# EXERCISE PROMPT:
Output every record precisely.

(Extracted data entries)

----------

Paper: PMC8364090
Gene lists read by software from the paper's tables and supplementary files (Rummagene). Names were converted to human gene symbols, whatever the organism studied; row order is not kept.

Column: 12902_2021_Article_827.nxml--Gene_Name
Caption: hits were identified after incubation with MNPA with a q < 0.05 (Additional Table **2**)  Genes identified after incubation with MNPAH3F3AP4PRKNARSEP1MYO7BSIGLEC6WDR49TENM3GLDNGRIP1NEGR1LRMDACCDC26AL023693.1KCNQ5AL109914.1C2orf81CNTN4SLFN5CRTAMNQO1SEMA6BINHBEDLGAP1-AS2CLUEFNB2HTRA3SPTA1HMOX1LUCAT1OLAHTMEM140NMRAL2PU62317.1KLHDC7BAL596330.1TREML3PSGCGNEUROD4TREML4
Genes (28): TREML4 PRKN LRMDA TMEM140 SGCG HTRA3 KCNQ5 NEUROD4 GRIP1 CLU SPTA1 CNTN4 TENM3 SLFN5 MYO7B GLDN KLHDC7B INHBE EFNB2 SEMA6B NQO1 HMOX1 C2orf81 NEGR1 WDR49 OLAH SIGLEC6 CRTAM
Paper: PMC10324519
Source: Rummagene, which extracts columns of genes from supplementary tables. Genes are given as human symbols even where the study used another organism, and not in the table's order.

Column: fnins-17-1155758.pdf-1-Enzyme
Genes (6): ALKBH5, FTO, NDP, TET1, TET2, TET3
Paper: PMC7931705
Gene lists read by software from the paper's tables and supplementary files (Rummagene). Names were converted to human gene symbols, whatever the organism studied; row order is not kept.

Column: Table_1.docx-0-Gene
Caption: detectable in both cells, with a differential expression between SiHaCIS-R and SiHaP cells ( **Supplementary Table 1**)  Click here for additional data file
Genes (5): ATP7A, GSR, GSS, ATP7B, MGST1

----------

# FINISHED TASK:
Paper: PMC8364090
Gene lists read by software from the paper's tables and supplementary files (Rummagene). Names were converted to human gene symbols, whatever the organism studied; row order is not kept.

Column: 12902_2021_Article_827.nxml--Gene_Name
Caption: hits were identified after incubation with MNPA with a q < 0.05 (Additional Table **2**)  Genes identified after incubation with MNPAH3F3AP4PRKNARSEP1MYO7BSIGLEC6WDR49TENM3GLDNGRIP1NEGR1LRMDACCDC26AL023693.1KCNQ5AL109914.1C2orf81CNTN4SLFN5CRTAMNQO1SEMA6BINHBEDLGAP1-AS2CLUEFNB2HTRA3SPTA1HMOX1LUCAT1OLAHTMEM140NMRAL2PU62317.1KLHDC7BAL596330.1TREML3PSGCGNEUROD4TREML4
Genes (28): TREML4 PRKN LRMDA TMEM140 SGCG HTRA3 KCNQ5 NEUROD4 GRIP1 CLU SPTA1 CNTN4 TENM3 SLFN5 MYO7B GLDN KLHDC7B INHBE EFNB2 SEMA6B NQO1 HMOX1 C2orf81 NEGR1 WDR49 OLAH SIGLEC6 CRTAM
Paper: PMC10324519
Source: Rummagene, which extracts columns of genes from supplementary tables. Genes are given as human symbols even where the study used another organism, and not in the table's order.

Column: fnins-17-1155758.pdf-1-Enzyme
Genes (6): ALKBH5, FTO, NDP, TET1, TET2, TET3
Paper: PMC7931705
Gene lists read by software from the paper's tables and supplementary files (Rummagene). Names were converted to human gene symbols, whatever the organism studied; row order is not kept.

Column: Table_1.docx-0-Gene
Caption: detectable in both cells, with a differential expression between SiHaCIS-R and SiHaP cells ( **Supplementary Table 1**)  Click here for additional data file
Genes (5): ATP7A, GSR, GSS, ATP7B, MGST1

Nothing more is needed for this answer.